This work is aimed to study experimental and theoretical approaches for searching effective local training rules for unsupervised pattern recognition by high-performance memristor-based Spiking Neural Networks (SNNs). First, the possibility of weight change using Spike-Timing-Dependent Plasticity (STDP) is demonstrated with a pair of hardware analog neurons connected through a (CoFeB)${}_x$(LiNbO₃)${}_{1-x}$ nanocomposite memristor. Next, the learning convergence to a solution of binary clusterization task is analyzed in a wide range of memristive STDP parameters for a single-layer fully connected feedforward SNN. The memristive STDP behavior supplying convergence in this simple task is shown also to provide it in the handwritten digit recognition domain by the more complex SNN architecture with a Winner-Take-All competition between neurons.
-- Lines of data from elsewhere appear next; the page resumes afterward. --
One subsystem of Alcanivorax-pacificus (paromita98/RECONSTRUCTION-OF-GENOME-SCALE-METABOLIC-MODEL), a genome-scale metabolic model of Isoalcanivorax pacificus: 23 reactions and 1 gene.

1. Cholate:CoA ligase (AMP-forming), EC 6.2.1.7, 6.2.1.29
   ATP + CoA + Cholate => PPi + AMP + Choloyl-CoA  (cytosol)

2. BAIAEUBSP-RXN, EC 1.1.1.395
   NAD + Choloyl-CoA <=> 2 H+ + NADH + 3-dehydrocholoyl-CoA  (cytosol)

3. BAI3OXO-OXRED-RXN, EC 1.3.1.115
   NAD + 3-dehydrocholoyl-CoA => H+ + NADH + 3-dehydro-delta4-choloyl-CoA  (cytosol)
   Genes: NZ_CP004387_1_2970442_2968463

4. BA7DEHYDRA-RXN, EC 4.2.1.106
   3-dehydro-delta4-choloyl-CoA => H2O + 12alpha-hydroxy-3-oxochol-4,6-dien-24-oyl-CoA  (cytosol)

5. bile acid CoA-transferase, EC 2.8.3.25, 3.1.2.26
   H+ + Cholate + 12alpha-hydroxy-3-oxochol-4,6-dien-24-oyl-CoA => Choloyl-CoA + 12alpha-Hydroxy-3-oxochola-4,6-dienoate  (cytosol)

6. Chenodeoxycholate:CoA ligase (AMP-forming), EC 6.2.1.7, 6.2.1.29
   ATP + CoA + Chenodiol => PPi + AMP + Chenodeoxycholoyl-CoA  (cytosol)

7. 3-hydroxy bile acid-CoA-ester 3-dehydrogenase, EC 1.1.1.395
   NAD + Chenodeoxycholoyl-CoA <=> 2 H+ + NADH + 3-dehydrochenodeoxycholoyl-CoA  (cytosol)

8. 3-oxocholoyl-CoA 4-desaturase, EC 1.3.1.115
   NAD + 3-dehydrochenodeoxycholoyl-CoA <=> H+ + NADH + 7alpha-hydroxy-3-oxochol-4-en-24-oyl-CoA  (cytosol)
   Genes: NZ_CP004387_1_2970442_2968463

9. rxn43831_c0, EC 4.2.1.106
   7alpha-hydroxy-3-oxochol-4-en-24-oyl-CoA <=> H2O + 3-oxo-delta4,6-7-deoxy-chenodeoxycholoyl-CoA  (cytosol)

10. bile acid CoA-transferase, EC 2.8.3.25, 3.1.2.26
   H+ + Chenodiol + 3-oxo-delta4,6-7-deoxy-chenodeoxycholoyl-CoA => Chenodeoxycholoyl-CoA + 3-oxochol-4,6-dienoate-c0  (cytosol)

11. 3alpha-Hydroxy-5beta-cholanate:NAD+ oxidoreductase, EC 1.1.1.52
   NAD + Lithocholate <=> H+ + NADH + 3-Oxo-5beta-cholanate  (cytosol)

12. 3alpha,7alpha-Dihydroxy-5beta-cholestanate:CoA ligase (AMP-forming), EC 6.2.1.7, 6.2.1.29
   ATP + CoA + 3alpha,7alpha-Dihydroxy-5beta-cholestanate => PPi + AMP + 3alpha,7alpha-Dihydroxy-5beta-cholestanoyl-CoA  (cytosol)

13. 3alpha,7alpha,12alpha-Trihydroxy-5beta-cholestanate:CoA ligase (AMP-forming), EC 6.2.1.7, 6.2.1.29
   ATP + CoA + 3alpha,7alpha,12alpha-Trihydroxy-5beta-cholestanate => PPi + AMP + 3alpha,7alpha,12alpha-Trihydroxy-5beta-cholestanoyl-CoA  (cytosol)

14. deoxycholoyl-CoA hydrolase, EC 2.8.3.25, 3.1.2.26
   H2O + Deoxycholoyl-CoA => 2 H+ + CoA + Deoxycholate  (cytosol)

15. 3alpha-hydroxycholanate dehydrogenase (NAD+) utilizing DCA, EC 1.1.1.52
   NAD + Deoxycholate <=> H+ + NADH + (5beta,12alpha)-12-hydroxy-3-oxocholan-24-oate  (cytosol)

16. 7alpha,12alpha-dihydroxy-3-oxochol-4-enoate hydro-lyase, EC 4.2.1.106
   7alpha,12alpha-Dihydroxy-3-oxochol-4-enoate => H2O + 12alpha-Hydroxy-3-oxochola-4,6-dienoate  (cytosol)

17. 3alpha,7alpha-dihydroxy-5beta-cholestanate:CoA ligase (AMP-forming), EC 6.2.1.7, 6.2.1.29
   3 H+ + ATP + CoA + 3alpha,7alpha-Dihydroxy-5beta-cholestanate => PPi + AMP + (25R)-3alpha,7alpha-Dihydroxy-5beta-cholestanoyl-CoA  (cytosol)

18. 3alpha,7alpha,12alpha-trihydroxy-5beta-cholestanoate:CoA ligase(AMP-forming), EC 6.2.1.7, 6.2.1.29
   ATP + CoA + 3alpha,7alpha,12alpha-Trihydroxy-5beta-cholestanate => PPi + AMP + (25R)-3alpha,7alpha,12alpha-Trihydroxy-5beta-cholestan-26-oyl-CoA  (cytosol)

19. 3alpha,7alpha,12alpha-Trihydroxy-5beta-cholestanate:CoA ligase (AMP-forming), EC 6.2.1.7, 6.2.1.29
   3 H+ + ATP + CoA + 3alpha,7alpha,12alpha-Trihydroxy-5beta-cholestanate => PPi + AMP + (25S)-3alpha,7alpha,12alpha-Trihydroxy-5beta-cholestan-26-oyl-CoA  (cytosol)

20. 3,7,12-trioxo-5beta-cholanate dehydrogenase, EC 1.1.1.52
   NAD + Cholate <=> H+ + NADH + (5beta,7alpha,12alpha)-7,12-dihydroxy-3-oxocholan-24-oate  (cytosol)

21. rxn43871_c0, EC 1.3.1.114
   H+ + NADH + 12-alpha-hydroxy-3 oxochol-4-enoate => NAD + (5beta,12alpha)-12-hydroxy-3-oxocholan-24-oate  (cytosol)

22. 3-alpha hydroxysteroid dehydrogenase, NAD+ dependent, EC 1.1.1.52
   NAD [cytosol] + Cholate [extracellular space] <=> H+ [cytosol] + NADH [cytosol] + (5beta,7alpha,12alpha)-7,12-dihydroxy-3-oxocholan-24-oate [extracellular space]

23. 3-dehydro-bile acid Δ4,6-reductase, EC 1.3.1.114
   H+ + NADH + 3-oxochol-4-en-24-oate-c0 => NAD + 3-Oxo-5beta-cholanate  (cytosol)

Subsystem: bile acid 7alpha-dehydroxylation
palmitoleate biosynthesis II (plants and bacteria) in an organism or community that the file does not name
Subsystem of LPlantarum (Anna-cell/mimeco), a genome-scale metabolic model of an organism or community that the file does not name. It holds 6 reactions and 4 genes.

- H2O + Dodecanoyl-ACP -> H+ + ACP + ddca in the cytosol. Dodecanoyl-[acyl-carrier-protein] hydrolase (EC 3.1.2.21), encoded by WP_003642971.1 or WP_013355989.1 or WP_022638760.1 or WP_062689377.1. KEGG R04014; MetaNetX MNXR108591.
- H2O + Decanoyl-ACP -> H+ + ACP + Decanoate in the cytosol. fatty-acyl-ACP hydrolase (EC 3.1.2.14), no gene assigned. KEGG R08158; MetaNetX MNXR111735.
- H2O + Myristoyl-ACP -> H+ + ACP + Myristic acid in the cytosol. fatty-acyl-ACP hydrolase (EC 3.1.2.14), no gene assigned. KEGG R08159; MetaNetX MNXR111736.
- H2O + Octanoyl-ACP -> H+ + ACP + octanoate in the cytosol. fatty-acyl-ACP hydrolase (EC 3.1.2.14), no gene assigned. KEGG R08157; MetaNetX MNXR111734.
- H2O + Octadecanoyl-ACP -> H+ + ACP + ocdca in the cytosol. fatty-acyl-ACP hydrolase (EC 3.1.2.14), no gene assigned.
- H2O + Stearoyl-[acyl-carrier protein] -> H+ + ACP + ocdca in the cytosol. RXN-9548 (EC 3.1.2.14), no gene assigned.
sucrose biosynthesis III in an organism or community that the file does not name
Subsystem of CA (cumbof/muODE), a genome-scale metabolic model of an organism or community that the file does not name. It holds 4 reactions and 1 gene.

1. D-glucose-6-phosphate aldose-ketose-isomerase (rxn00558_c0), EC 5.3.1.9
   D-glucose-6-phosphate <=> D-fructose-6-phosphate  (cytosol)
   Genes: AAVN02000001_1_396

2. beta-D-Glucose 6-phosphate ketol-isomerase (rxn02380_c0), EC 5.3.1.9
   beta-D-Glucose 6-phosphate <=> D-fructose-6-phosphate  (cytosol)
   Genes: AAVN02000001_1_396

3. alpha-D-Glucose 6-phosphate ketol-isomerase (rxn01977_c0), EC 5.3.1.9
   D-glucose-6-phosphate <=> beta-D-Glucose 6-phosphate  (cytosol)
   Genes: AAVN02000001_1_396

4. alpha-D-Glucose 6-phosphate ketol-isomerase (rxn15364_c0), EC 5.3.1.9
   6-O-phosphonato-alpha-D-glucopyranose <=> 6-O-phosphonato-beta-D-fructofuranose  (cytosol)
   Genes: AAVN02000001_1_396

To investigate basic conditions necessary for training convergence, an original probabilistic generative model of a rate-based single-layer network with independent or competing neurons is built and thoroughly analyzed. The main result is a statement of “correlation growth-anticorrelation decay” principle which prompts near-optimal policy to configure model parameters. This principle is in line with requiring the binary clusterization convergence which can be defined as the necessary condition for optimal learning and used as the simple benchmark for tuning parameters of various neural network realizations with population-rate information coding. At last, a heuristic algorithm is described to experimentally find out the convergence conditions in a memristive SNN, including robustness to a device variability. Due to the generality of the proposed approach, it can be applied to a wide range of memristors and neurons of software- or hardware-based rate-coding single-layer SNNs when searching for local rules that ensure their unsupervised learning convergence in a pattern recognition task domain.

这项工作旨在研究实验和理论方法，以通过基于忆阻器的高性能尖峰神经网络（SNN）搜索有效的局部训练规则，以实现无监督模式识别。首先，通过一对通过（CoFeB）连接的硬件模拟神经元，演示了使用峰值定时依赖可塑性（STDP）来减轻体重的可能性。${}_X$（LiNbO ₃）${}_{\mathrm{1个}-X}$纳米复合忆阻器。接下来，针对单层完全连接前馈SNN，在广泛的忆阻STDP参数中分析了二进制聚类任务解决方案的学习收敛性。忆阻性STDP行为在此简单任务中提供了收敛性，还显示了它通过更复杂的SNN架构在手写数字识别域中提供了收敛性，并在神经元之间实现了Winner-Take-All竞争。为了研究训练收敛所必需的基本条件，建立了具有独立或竞争神经元的基于速率的单层网络的原始概率生成模型，并对其进行了全面分析。主要结果是陈述了“相关增长-反相关衰减”原理，该原理促使近乎最优的策略来配置模型参数。该原理符合要求的二进制聚类收敛，可以将其定义为最佳学习的必要条件，并且可以用作使用人口率信息编码来调整各种神经网络实现的参数的简单基准。最后，描述了一种启发式算法，以实验方式找出忆阻SNN中的收敛条件，包括对设备可变性的鲁棒性。由于所提方法的通用性，在搜索确保在模式识别中无监督学习收敛的局部规则时，它可以应用于基于软件或硬件的速率编码单层SNN的多种忆阻器和神经元任务域。